To do: Of the entries below, return exactly those lines that fall between the one containing "carbamoyl phosphate + L-ornithine" and the one containing "Organism: Chlamydia trachomatis", the two end lines included.

Information provided:
L-arginine biosynthesis in Pseudothermotoga lettingae (strain ATCC BAA-301 / DSM 14385 / NBRC 107922 / TMO) (Thermotoga lettingae)

Class: Amino-acid biosynthesis

Sub-pathway: N(2)-acetyl-L-ornithine from L-glutamate
Step 2 of 4: Acetylglutamate kinase, gene argB (Tlet_0367), UniProt A8F450, EC 2.7.2.8
  N-acetyl-L-glutamate + ATP = N-acetyl-L-glutamyl 5-phosphate + ADP [RHEA:14629]
  Location: Cytoplasm
  Evidence for the pathway: by sequence model
Step 3 of 4: N-acetyl-gamma-glutamyl-phosphate reductase, gene argC (Tlet_0365), UniProt A8F448, EC 1.2.1.38
  N-acetyl-L-glutamate 5-semialdehyde + phosphate + NADP(+) = N-acetyl-L-glutamyl 5-phosphate + NADPH + H(+) [RHEA:21588]
  Location: Cytoplasm
  Evidence for the pathway: by sequence model

Sub-pathway: carbamoyl phosphate from bicarbonate
Step 1 of 1: Carbamoyl phosphate synthase large chain, gene carB (Tlet_0370), UniProt A8F453, EC 6.3.4.16, 6.3.5.5
  hydrogencarbonate + L-glutamine + 2 ATP + H2O = carbamoyl phosphate + L-glutamate + 2 ADP + phosphate + 2 H(+) [RHEA:18633]
  hydrogencarbonate + NH4(+) + 2 ATP = carbamoyl phosphate + 2 ADP + phosphate + 2 H(+) [RHEA:18029]
  Cofactors: Mg(2+), Mn(2+)
  Evidence for the pathway: by sequence model

Sub-pathway: L-arginine from L-ornithine and carbamoyl phosphate
Step 1 of 3: Ornithine carbamoyltransferase, gene argF (Tlet_1729), UniProt A8F7Z9, EC 2.1.3.3
  carbamoyl phosphate + L-ornithine = L-citrulline + phosphate + H(+) [RHEA:19513]
  Location: Cytoplasm
  Evidence for the pathway: by sequence model
Step 2 of 3: Argininosuccinate synthase, gene argG (Tlet_0363), UniProt A8F446, EC 6.3.4.5
  L-citrulline + L-aspartate + ATP = 2-(N(omega)-L-arginino)succinate + AMP + diphosphate + H(+) [RHEA:10932]
  Location: Cytoplasm
  Evidence for the pathway: by sequence model
Pathway: glycine biosynthesis
Organism: Chlamydia trachomatis serovar A (strain ATCC VR-571B / DSM 19440 / HAR-13)

Class: Amino-acid biosynthesis

Sub-pathway: glycine from L-serine
Step 1 of 1: Serine hydroxymethyltransferase, gene glyA (CTA_0472), UniProt Q3KLR8, EC 2.1.2.1
  (6R)-5,10-methylene-5,6,7,8-tetrahydrofolate + glycine + H2O = (6S)-5,6,7,8-tetrahydrofolate + L-serine [RHEA:15481]
  Cofactors: pyridoxal 5'-phosphate
  Location: Cytoplasm
  Function: Catalyzes the reversible interconversion of serine and glycine with tetrahydrofolate (THF) serving as the one-carbon carrier. This reaction serves as the major source of one-carbon groups required for the biosynthesis of purines, thymidylate, methionine, and other important biomolecules. Also exhibits THF-independent aldolase activity toward beta-hydroxyamino acids, producing glycine and aldehydes, via a retro-aldol mechanism.
  Evidence for the pathway: by sequence model
Organism: Campylobacter jejuni subsp. jejuni serotype O:23/36 (strain 81-176)

Sub-pathway: L-methionine from L-homocysteine (MetE route)
Step 1 of 1: 5-methyltetrahydropteroyltriglutamate--homocysteine methyltransferase, gene metE (CJJ81176_1216), UniProt A1W0I5, EC 2.1.1.14
  5-methyltetrahydropteroyltri-L-glutamate + L-homocysteine = tetrahydropteroyltri-L-glutamate + L-methionine [RHEA:21196]
  Cofactors: Zn(2+)
  Function: Catalyzes the transfer of a methyl group from 5-methyltetrahydrofolate to homocysteine resulting in methionine formation.
  Evidence for the pathway: by sequence model

Sub-pathway: O-acetyl-L-homoserine from L-homoserine
Step 1 of 1: Homoserine O-acetyltransferase, gene metAA (CJJ81176_0022), UniProt A1W1X7, EC 2.3.1.31
  L-homoserine + acetyl-CoA = O-acetyl-L-homoserine + CoA [RHEA:13701]
  Location: Cytoplasm
  Function: Transfers an acetyl group from acetyl-CoA to L-homoserine, forming acetyl-L-homoserine.
  Evidence for the pathway: by sequence model

Pathway: L-methionine biosynthesis via de novo pathway (amino-acid biosynthesis) in Campylobacter jejuni subsp. jejuni serotype O:23/36 (strain 81-176).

Exercise output:
  carbamoyl phosphate + L-ornithine = L-citrulline + phosphate + H(+) [RHEA:19513]
  Location: Cytoplasm
  Evidence for the pathway: by sequence model
Step 2 of 3: Argininosuccinate synthase, gene argG (Tlet_0363), UniProt A8F446, EC 6.3.4.5
  L-citrulline + L-aspartate + ATP = 2-(N(omega)-L-arginino)succinate + AMP + diphosphate + H(+) [RHEA:10932]
  Location: Cytoplasm
  Evidence for the pathway: by sequence model
Pathway: glycine biosynthesis
Organism: Chlamydia trachomatis serovar A (strain ATCC VR-571B / DSM 19440 / HAR-13)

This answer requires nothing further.